• INFORMATION SUPPLIED
Curated gene-disease associations, DisGeNET
Organism: Homo sapiens

Mental Retardation, X-Linked 19: RPS6KA3
Mental Retardation, X-Linked 30: PAK3
Mental Retardation, X-Linked 45: ZNF81
Mental Retardation, X-Linked 46: ARHGEF6
Mental Retardation, X-Linked 58: TSPAN7
Mental Retardation, X-Linked 63: ACSL4
Mental Retardation, X-Linked 9: FTSJ1
Mental Retardation, X-Linked 92: ZNF674
Mental Retardation, X-Linked, Syndromic 13: MECP2
Mental Retardation, X-Linked, Syndromic 14: UPF3B
Mental Retardation, X-Linked, Syndromic, Christianson Type: SLC9A6
Mental Retardation, X-Linked, Syndromic, Turner Type: HUWE1
Mental Retardation, X-Linked, With Panhypopituitarism: SOX3
Mental Retardation, X-Linked, Znf711-Related: ZNF711
Mental Retardation, X-Linked, with Epilepsy: ATP6AP2
Mental Retardation, X-Linked, with Isolated Growth Hormone Deficiency: SOX3
Mental retardation Smith Fineman Myers type: ATRX
Mental retardation X-linked, South African type: SLC9A6
Mental retardation, X-linked, with cerebellar hypoplasia and distinctive facial appearance: OPHN1
Mercurial Neuroanesthenia: JUN, S100B
Mercury Encephalopathy: JUN, S100B
Mercury Poisoning: APOE
Mercury Poisoning, Nervous System: JUN, S100B
Mercury Poisoning, Organic: JUN, S100B
Mercury Psychosis: JUN, S100B
Meretoja syndrome: GSN
Merkel cell carcinoma: MYC, SDHD
Mesenteric Vascular Occlusion: SERPIND1, JAK2
Mesenteric Venous Thrombosis: F2, F5
Mesenteric vascular insufficiency: F2, F5
Mesomelia: LBR, CILK1
Mesomelia-synostoses syndrome: SULF1, SLCO5A1
Mesothelial Neoplasms: MSLN
Metabolic Disorder, Central Nervous System, Acquired: CPT2, ALDH5A1
Metabolic acidosis: NFE2L2, SLC9A4
Metabolic myopathy: CPT2, ACADVL
Metachondromatosis: PTPN11
Metachromatic Leukodystrophy due to Saposin B Deficiency: PSAP
Metachromatic Leukodystrophy, Adult-Type (disorder): ARSA, PSAP
Metachromatic Leukodystrophy, Infant: ARSA, PSAP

• TASK STATEMENT
From the entries above, list each line with "Deficiency" in it.

• SOLVED EXERCISE
Mental Retardation, X-Linked, with Isolated Growth Hormone Deficiency: SOX3
Metachromatic Leukodystrophy due to Saposin B Deficiency: PSAP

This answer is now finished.